§ **The task**
The listing below holds a line with "Lalb_Chr02g0143021" and a line with "Parent terms: is a Vesicle". Reproduce those two lines exactly, plus everything between them.

§ **Available data**
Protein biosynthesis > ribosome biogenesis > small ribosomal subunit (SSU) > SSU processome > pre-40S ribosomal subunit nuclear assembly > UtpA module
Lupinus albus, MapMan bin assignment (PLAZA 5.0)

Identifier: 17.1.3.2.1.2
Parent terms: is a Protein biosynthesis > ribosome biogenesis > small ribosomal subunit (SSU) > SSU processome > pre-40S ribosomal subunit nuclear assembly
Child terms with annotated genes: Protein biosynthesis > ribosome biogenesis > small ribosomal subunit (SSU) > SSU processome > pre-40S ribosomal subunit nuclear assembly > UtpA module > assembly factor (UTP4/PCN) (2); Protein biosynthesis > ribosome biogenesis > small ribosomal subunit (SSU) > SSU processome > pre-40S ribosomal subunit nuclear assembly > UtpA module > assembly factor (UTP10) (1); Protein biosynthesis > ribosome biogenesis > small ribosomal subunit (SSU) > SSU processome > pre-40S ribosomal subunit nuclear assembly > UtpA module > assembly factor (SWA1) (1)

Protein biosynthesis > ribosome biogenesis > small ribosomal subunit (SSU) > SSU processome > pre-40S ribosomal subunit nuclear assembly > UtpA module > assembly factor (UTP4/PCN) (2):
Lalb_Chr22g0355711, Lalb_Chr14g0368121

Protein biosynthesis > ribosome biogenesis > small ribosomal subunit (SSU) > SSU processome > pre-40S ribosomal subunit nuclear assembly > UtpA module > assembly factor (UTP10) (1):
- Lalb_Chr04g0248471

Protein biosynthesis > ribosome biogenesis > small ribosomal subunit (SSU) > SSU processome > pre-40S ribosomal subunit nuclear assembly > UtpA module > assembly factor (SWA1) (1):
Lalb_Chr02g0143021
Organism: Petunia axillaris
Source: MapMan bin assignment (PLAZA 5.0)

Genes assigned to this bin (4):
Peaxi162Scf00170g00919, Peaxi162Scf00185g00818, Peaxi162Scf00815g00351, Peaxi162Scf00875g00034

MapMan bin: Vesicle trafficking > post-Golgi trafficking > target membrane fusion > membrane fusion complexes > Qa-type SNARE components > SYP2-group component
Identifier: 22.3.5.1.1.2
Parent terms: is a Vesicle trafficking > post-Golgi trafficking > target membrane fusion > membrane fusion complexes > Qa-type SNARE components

* * *

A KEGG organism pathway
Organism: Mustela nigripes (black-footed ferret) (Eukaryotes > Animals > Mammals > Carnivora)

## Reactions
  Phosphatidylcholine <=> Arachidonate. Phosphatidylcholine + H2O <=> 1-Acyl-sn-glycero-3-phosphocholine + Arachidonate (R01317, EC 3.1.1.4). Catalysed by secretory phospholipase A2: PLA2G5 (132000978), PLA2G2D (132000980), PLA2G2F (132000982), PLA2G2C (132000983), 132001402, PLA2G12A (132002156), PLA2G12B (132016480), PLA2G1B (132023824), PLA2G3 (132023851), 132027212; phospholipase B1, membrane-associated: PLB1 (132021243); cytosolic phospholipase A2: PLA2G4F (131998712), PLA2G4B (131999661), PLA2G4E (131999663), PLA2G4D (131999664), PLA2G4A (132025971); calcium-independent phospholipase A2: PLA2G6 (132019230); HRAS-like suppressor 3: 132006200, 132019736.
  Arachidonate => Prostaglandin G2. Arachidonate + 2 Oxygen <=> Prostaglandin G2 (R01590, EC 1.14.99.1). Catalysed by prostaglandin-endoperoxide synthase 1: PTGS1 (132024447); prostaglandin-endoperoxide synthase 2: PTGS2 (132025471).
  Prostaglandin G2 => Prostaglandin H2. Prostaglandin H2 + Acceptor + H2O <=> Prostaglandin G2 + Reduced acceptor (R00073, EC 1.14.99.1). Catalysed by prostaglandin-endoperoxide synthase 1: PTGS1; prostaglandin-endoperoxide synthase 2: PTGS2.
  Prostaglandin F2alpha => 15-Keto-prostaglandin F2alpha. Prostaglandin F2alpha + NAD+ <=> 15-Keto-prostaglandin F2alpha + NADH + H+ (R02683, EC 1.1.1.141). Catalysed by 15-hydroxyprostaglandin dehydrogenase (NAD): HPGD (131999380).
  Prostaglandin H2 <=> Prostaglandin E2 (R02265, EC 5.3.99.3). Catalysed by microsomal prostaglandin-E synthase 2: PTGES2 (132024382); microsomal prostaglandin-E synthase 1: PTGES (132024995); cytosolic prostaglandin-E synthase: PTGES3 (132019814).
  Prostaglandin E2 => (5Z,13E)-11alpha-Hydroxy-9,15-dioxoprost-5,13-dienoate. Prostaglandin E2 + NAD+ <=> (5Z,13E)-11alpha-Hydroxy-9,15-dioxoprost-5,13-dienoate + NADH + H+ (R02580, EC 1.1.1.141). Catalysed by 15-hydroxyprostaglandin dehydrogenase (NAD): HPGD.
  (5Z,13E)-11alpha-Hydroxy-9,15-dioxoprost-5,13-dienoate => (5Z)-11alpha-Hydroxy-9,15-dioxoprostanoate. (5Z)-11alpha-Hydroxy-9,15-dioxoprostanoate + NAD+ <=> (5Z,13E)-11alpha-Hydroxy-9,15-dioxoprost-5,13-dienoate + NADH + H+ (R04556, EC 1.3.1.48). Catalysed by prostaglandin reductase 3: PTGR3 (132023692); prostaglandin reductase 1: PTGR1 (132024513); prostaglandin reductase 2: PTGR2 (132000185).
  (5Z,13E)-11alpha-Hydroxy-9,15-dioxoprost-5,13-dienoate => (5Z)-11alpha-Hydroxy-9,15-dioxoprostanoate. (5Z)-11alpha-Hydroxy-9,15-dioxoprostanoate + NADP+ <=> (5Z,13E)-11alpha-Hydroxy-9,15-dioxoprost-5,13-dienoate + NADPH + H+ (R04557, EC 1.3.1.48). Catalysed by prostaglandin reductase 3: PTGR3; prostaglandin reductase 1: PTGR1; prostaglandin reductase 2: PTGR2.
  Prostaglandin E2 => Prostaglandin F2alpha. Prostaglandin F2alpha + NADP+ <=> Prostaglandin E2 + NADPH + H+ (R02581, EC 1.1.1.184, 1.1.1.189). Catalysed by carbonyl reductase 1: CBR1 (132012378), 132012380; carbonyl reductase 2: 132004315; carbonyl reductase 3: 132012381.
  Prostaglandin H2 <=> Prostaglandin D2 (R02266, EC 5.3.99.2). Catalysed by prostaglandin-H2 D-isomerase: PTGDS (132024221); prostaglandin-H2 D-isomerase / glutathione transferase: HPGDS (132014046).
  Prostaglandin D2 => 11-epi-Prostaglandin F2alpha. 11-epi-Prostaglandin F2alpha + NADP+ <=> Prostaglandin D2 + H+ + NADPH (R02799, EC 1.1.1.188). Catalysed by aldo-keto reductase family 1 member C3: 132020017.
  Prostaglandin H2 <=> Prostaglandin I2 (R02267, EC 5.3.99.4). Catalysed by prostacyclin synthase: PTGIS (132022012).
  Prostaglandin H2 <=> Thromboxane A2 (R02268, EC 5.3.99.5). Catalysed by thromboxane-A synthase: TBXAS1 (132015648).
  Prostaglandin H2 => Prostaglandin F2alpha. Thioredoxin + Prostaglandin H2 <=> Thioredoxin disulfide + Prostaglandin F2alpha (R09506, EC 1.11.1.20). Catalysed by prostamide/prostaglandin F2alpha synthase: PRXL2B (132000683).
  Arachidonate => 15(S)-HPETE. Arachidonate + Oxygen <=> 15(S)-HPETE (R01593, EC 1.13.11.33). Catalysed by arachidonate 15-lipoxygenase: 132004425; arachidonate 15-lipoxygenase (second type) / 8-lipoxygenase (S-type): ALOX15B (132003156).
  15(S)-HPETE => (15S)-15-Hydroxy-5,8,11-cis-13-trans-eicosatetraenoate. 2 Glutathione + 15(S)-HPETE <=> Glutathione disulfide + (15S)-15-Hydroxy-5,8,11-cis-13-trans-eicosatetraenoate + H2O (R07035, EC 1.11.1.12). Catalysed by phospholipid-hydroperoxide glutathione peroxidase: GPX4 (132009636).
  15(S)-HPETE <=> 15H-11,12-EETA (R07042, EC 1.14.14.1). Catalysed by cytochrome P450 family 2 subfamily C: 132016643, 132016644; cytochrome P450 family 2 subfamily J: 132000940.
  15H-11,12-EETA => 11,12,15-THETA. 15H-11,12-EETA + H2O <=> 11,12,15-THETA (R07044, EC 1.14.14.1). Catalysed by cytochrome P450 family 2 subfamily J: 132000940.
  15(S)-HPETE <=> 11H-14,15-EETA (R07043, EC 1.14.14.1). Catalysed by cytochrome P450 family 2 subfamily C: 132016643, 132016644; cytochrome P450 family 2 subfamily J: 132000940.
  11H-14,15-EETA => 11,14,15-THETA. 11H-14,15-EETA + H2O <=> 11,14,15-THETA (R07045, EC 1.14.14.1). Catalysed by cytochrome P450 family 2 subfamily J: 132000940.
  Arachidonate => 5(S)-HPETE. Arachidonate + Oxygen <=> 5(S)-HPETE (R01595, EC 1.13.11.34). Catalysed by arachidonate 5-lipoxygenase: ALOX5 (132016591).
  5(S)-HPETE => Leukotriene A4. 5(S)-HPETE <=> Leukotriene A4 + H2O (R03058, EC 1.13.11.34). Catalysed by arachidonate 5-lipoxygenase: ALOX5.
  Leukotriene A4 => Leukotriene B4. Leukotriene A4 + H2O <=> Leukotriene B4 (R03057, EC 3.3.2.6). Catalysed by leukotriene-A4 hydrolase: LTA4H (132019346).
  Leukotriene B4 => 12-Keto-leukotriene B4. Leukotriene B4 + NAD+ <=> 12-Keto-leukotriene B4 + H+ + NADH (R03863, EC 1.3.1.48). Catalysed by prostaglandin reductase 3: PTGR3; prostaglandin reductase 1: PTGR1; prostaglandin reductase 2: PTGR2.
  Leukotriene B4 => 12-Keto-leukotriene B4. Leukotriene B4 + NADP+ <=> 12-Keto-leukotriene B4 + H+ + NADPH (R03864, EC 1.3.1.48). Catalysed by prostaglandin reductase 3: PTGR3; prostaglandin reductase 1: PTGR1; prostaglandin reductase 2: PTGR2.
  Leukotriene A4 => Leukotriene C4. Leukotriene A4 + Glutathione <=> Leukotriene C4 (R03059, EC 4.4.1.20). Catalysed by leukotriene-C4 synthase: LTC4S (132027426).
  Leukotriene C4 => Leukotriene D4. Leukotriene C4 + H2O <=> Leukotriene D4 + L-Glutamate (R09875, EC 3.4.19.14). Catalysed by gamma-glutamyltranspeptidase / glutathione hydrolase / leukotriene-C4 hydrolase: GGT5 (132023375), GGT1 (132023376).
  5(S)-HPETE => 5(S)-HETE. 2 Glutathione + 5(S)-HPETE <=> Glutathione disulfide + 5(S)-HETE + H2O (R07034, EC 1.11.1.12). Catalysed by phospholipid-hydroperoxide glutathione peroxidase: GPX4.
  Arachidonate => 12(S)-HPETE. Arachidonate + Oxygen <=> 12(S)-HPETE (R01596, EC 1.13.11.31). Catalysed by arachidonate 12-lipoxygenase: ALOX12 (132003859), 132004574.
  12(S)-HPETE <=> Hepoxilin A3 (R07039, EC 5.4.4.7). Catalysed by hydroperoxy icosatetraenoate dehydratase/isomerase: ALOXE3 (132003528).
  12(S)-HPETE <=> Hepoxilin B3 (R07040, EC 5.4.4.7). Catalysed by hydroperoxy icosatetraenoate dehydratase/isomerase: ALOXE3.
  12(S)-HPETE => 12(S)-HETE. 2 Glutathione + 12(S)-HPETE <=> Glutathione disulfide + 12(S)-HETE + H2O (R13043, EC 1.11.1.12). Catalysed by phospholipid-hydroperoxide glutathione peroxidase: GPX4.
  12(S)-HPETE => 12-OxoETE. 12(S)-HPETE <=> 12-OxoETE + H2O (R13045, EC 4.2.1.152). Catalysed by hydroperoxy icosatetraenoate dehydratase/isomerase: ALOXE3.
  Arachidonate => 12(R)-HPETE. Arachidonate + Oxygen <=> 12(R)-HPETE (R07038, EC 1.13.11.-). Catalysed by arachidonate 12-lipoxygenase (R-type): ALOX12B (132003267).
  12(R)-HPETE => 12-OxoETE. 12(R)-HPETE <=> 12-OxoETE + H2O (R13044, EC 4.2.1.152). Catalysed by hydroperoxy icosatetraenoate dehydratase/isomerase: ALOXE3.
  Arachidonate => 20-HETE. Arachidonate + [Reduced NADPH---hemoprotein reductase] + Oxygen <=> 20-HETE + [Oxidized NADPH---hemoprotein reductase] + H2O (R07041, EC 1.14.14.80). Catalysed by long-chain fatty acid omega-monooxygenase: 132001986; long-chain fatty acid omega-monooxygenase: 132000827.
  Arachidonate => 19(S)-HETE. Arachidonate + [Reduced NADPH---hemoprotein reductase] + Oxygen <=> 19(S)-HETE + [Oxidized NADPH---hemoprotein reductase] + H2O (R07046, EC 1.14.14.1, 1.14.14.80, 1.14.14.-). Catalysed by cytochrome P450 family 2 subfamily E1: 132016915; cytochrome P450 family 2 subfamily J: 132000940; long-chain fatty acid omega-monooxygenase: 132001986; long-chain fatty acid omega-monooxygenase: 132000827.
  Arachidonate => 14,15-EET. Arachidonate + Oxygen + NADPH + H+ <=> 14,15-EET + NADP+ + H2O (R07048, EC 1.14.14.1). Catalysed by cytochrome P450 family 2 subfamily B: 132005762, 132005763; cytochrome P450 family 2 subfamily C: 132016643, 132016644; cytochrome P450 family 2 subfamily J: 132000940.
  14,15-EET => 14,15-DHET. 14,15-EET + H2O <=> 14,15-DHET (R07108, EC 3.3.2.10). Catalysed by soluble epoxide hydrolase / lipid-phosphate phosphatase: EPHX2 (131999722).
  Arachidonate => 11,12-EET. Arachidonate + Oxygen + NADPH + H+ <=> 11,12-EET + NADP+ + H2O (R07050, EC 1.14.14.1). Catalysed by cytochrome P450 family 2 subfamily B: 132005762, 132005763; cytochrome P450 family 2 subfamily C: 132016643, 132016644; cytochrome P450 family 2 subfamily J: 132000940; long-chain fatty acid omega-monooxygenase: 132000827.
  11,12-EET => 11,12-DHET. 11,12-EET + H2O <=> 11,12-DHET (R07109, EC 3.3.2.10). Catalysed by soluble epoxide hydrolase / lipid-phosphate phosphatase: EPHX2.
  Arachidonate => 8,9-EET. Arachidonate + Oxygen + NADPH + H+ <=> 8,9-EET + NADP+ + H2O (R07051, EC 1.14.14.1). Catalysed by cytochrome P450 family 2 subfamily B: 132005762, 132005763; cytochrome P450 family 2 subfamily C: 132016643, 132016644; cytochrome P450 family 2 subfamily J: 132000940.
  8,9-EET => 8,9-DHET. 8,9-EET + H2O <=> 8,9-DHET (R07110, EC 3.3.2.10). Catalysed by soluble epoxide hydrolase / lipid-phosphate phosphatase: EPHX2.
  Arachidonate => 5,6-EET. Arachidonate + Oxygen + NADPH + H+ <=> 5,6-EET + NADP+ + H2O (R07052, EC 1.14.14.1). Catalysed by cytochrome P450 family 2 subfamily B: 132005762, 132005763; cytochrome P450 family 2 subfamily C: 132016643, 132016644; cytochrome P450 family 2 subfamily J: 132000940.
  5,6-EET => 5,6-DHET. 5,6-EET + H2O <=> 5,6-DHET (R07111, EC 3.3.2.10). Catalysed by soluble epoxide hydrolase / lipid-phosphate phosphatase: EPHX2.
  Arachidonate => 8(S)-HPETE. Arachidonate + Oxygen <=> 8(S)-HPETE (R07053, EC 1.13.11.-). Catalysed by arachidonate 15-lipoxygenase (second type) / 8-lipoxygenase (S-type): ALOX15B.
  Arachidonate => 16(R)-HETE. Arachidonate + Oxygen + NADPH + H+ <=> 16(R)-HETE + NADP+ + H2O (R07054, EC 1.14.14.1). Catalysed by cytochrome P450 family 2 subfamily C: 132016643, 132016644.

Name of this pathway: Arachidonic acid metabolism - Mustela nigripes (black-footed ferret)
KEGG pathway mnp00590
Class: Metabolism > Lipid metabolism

§ **Solution to this problem**
Lalb_Chr02g0143021
Organism: Petunia axillaris
Source: MapMan bin assignment (PLAZA 5.0)

Genes assigned to this bin (4):
Peaxi162Scf00170g00919, Peaxi162Scf00185g00818, Peaxi162Scf00815g00351, Peaxi162Scf00875g00034

MapMan bin: Vesicle trafficking > post-Golgi trafficking > target membrane fusion > membrane fusion complexes > Qa-type SNARE components > SYP2-group component
Identifier: 22.3.5.1.1.2
Parent terms: is a Vesicle trafficking > post-Golgi trafficking > target membrane fusion > membrane fusion complexes > Qa-type SNARE components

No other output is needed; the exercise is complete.